Listen to this story:
A new atlas catalogs more than 125,000 protein-protein interactions across brain and six other kinds of tissue in mice — more than doubling the number previously known. The dataset, described in Cell in July, may prove useful to autism researchers aiming to understand which proteins ‘talk’ to each other and how those interactions differ across tissue from various parts of the mouse.
Scientists have typically measured only one protein-protein interaction at a time, grabbing hold of one of the proteins, pulling it from a cell and seeing which other proteins it is interacting with. But that method is slow and laborious, says study investigator Leonard Foster, professor of biochemistry at the University of British Columbia in Vancouver, such that “doing 5,000 proteins is 5,000 times more work than doing one.”
To create the new atlas, Foster and his colleagues used a method called ‘protein correlation profiling-stable isotope labeling of mammals’ that can measure thousands of molecular interactions at once.
“By putting this resource out there, people who already have data on some of these proteins can look and say, ‘Hey, look!

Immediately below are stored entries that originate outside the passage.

# SNU520

Organism: Homo sapiens
Source: Harmonizome dataset CCLE Cell Line Gene CNV Profiles
Set type: cell line
Association: gene-cell line associations by copy number variation of gene across cell lines
Measurement: copy number variation by microarray

cell line derived from stomach (Cancer Cell Line Encyclopedia)

High copy number (177):
GRK5 KCTD7 NRCAM IL10RB PDLIM1 SORBS1 CC2D2B ENTPD1 ACSM6 TCTN3 ALDH18A1 CYP2C18 CYP2C9 CYP2C8 HELLS NOC3L PLCE1-AS1 TBC1D12 PLCE1 ACTR3C ZP3 SSC4D YWHAG HSPB1 SRRM3
MIR3157 BLNK MIR1324 CYP2C19 ZNF518A OR4F17 CCNJ SYNPR-AS1 SYNPR ENTPD1-AS1 FAM86DP MIR1265 PRPF18 BEND7 CDNF SUV39H2 HSPA14 DCLRE1C MAGI1-AS1 LRIG1 MAGI1 FAM107B FRMD4A MIR4272 LINC01002
ADAMTS9 ROBO1 KBTBD8 EBLN2 SUCLG2 LINC00870 MEIG1 CNTN3 UPRT SLC25A26 SHQ1 ZNF717 SNTN C3orf49 THOC7 PRICKLE2-AS3 ADAMTS9-AS2 PSMD6-AS2 ATXN7 PRICKLE2-AS2 PRICKLE2-AS1 LINC00994 EIF4E3 MIR1284 GPR27
PROK2 GXYLT2 PPP4R2 GBE1 RYBP PSMD6 PRICKLE2 FOXP1 PDZRN3 TAFA4 TAFA1 ROBO2 TMF1 MIR3136 ARHGEF5 UBA3 FRMD4B EOGT SORD C3orf38 ZNF654 LMOD3 ARL6IP5 HTR1F MIR5688
CGGBP1 CHMP2B POU1F1 MIR4795 CADM2-AS2 MITF VGLL3 ARHGEF34P OR2A7 STAG3L2 PMS2P5 GTF2IRD2 NCF1 NSMCE4A SPDYE7P SYTL5 CASTOR2 GTF2IRD2B RCC1L NCF1C CLDN4 VPS37D CLDN3 BICDL3P ABHD11
METTL27 MIR4284 LIMK1 TMEM270 TBL2 MLXIPL BCL7B TACC2 ELN FZD9 BAZ1B EIF4H NSUN5P2 MIR590 ARMS2 PLEKHA1 MIR3941 POM121 GTF2I LAT2 RFC2 CCL26 RHBDD2 MIR4651 CCL24
SNORA14A POR TMEM120A STAG3L1 TRIM74 TRIM73 NSUN5P1 MDH2 BTBD16 STYXL1 STAG3L3 NCF1B DNAJC30 STX1A BUD23 FKBP6 SPDYE5 POM121C ATE1 CLIP2 MIR4682 HTRA1 PMS2P3 MIR211 MTMR10
FAN1 KLF13

Low copy number (42):
- HCG23 (HLA complex group 23)
- OR2Y1 (olfactory receptor family 2 subfamily Y member 1)
- C1orf141 (chromosome 1 open reading frame 141)
- OSBPL7 (oxysterol binding protein like 7)
- FBN3 (fibrillin 3)
- SLC34A1 (solute carrier family 34 member 1)
- RGS14 (regulator of G protein signaling 14)
- MXD3 (MAX dimerization protein 3)
- RAB24 (RAB24, member RAS oncogene family)
- PRELID1 (PRELI domain containing 1)
- LMAN2 (lectin, mannose binding 2)
- CCDC116 (coiled-coil domain containing 116)
- GPRC5A (G protein-coupled receptor class C group 5 member A)
- ARSG (arylsulfatase G)
- SIGLEC5 (sialic acid binding Ig like lectin 5)
- LILRA3 (leukocyte immunoglobulin like receptor A3)
- ABHD6 (abhydrolase domain containing 6, acylglycerol lipase)
- BIN1 (bridging integrator 1)
- CFHR4 (complement factor H related 4)
- VMP1 (vacuole membrane protein 1)
- NSD1 (nuclear receptor binding SET domain protein 1)
- STMND1 (stathmin domain containing 1)
- ACTN2 (actinin alpha 2)
- ADCY2 (adenylate cyclase 2)
- SMARCC1 (SWI/SNF related BAF chromatin remodeling complex subunit C1)
- LINC00616 (long independently transcribed non-coding RNA 616)
- SLC7A11-AS1 (SLC7A11 antisense RNA 1)
- NOCT (nocturnin)
- BLOC1S5-TXNDC5 (BLOC1S5-TXNDC5 readthrough (NMD candidate))
- SETD7 (SET domain containing 7, histone lysine methyltransferase)
- SLC7A11 (solute carrier family 7 member 11)
- CELA3A (chymotrypsin like elastase 3A)
- RAB33B (RAB33B, member RAS oncogene family)
- ZC3H3 (zinc finger CCCH-type containing 3)
- MGARP (mitochondria localized glutamic acid rich protein)
- NDUFC1 (NADH:ubiquinone oxidoreductase subunit C1)
- ELF2 (E74 like ETS transcription factor 2)
- LINC00499 (long independently transcribed non-coding RNA 499)
- TRAPPC9 (trafficking protein particle complex subunit 9)
- FCGR2B (Fc gamma receptor IIb)
- SPAG16 (sperm associated antigen 16)
- GMDS (GDP-mannose 4,6-dehydratase)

My protein is in there,’” Foster says. “And now, suddenly, things make sense because this protein might be interacting with this other protein that they hadn’t thought of before.”
Protein “gold mine”:
To map protein-protein interactions en masse, the team fed two generations of mice ‘heavy’ forms of amino acids, which assimilate into proteins over time and can serve as labels in each of the seven kinds of tissues tested: brain, heart, liver, lung, kidney, muscle and thymus.
The team extracted labeled and unlabeled protein complexes from the tissues and used an electrified gel to sort them by size and charge. They used mass spectrometry to identify each protein. Comparing the labeled proteins with the control ‘background’ reveals which proteins are interacting, according to Foster.
“We do this on a large scale, looking at thousands of proteins,” he says. “We can simultaneously monitor hundreds or maybe up to a thousand different protein complexes at the same time.”
The researchers cataloged between 20,000 and 35,000 protein-protein interactions in each of the seven tissues, for a total of more than 125,000 unique interactions.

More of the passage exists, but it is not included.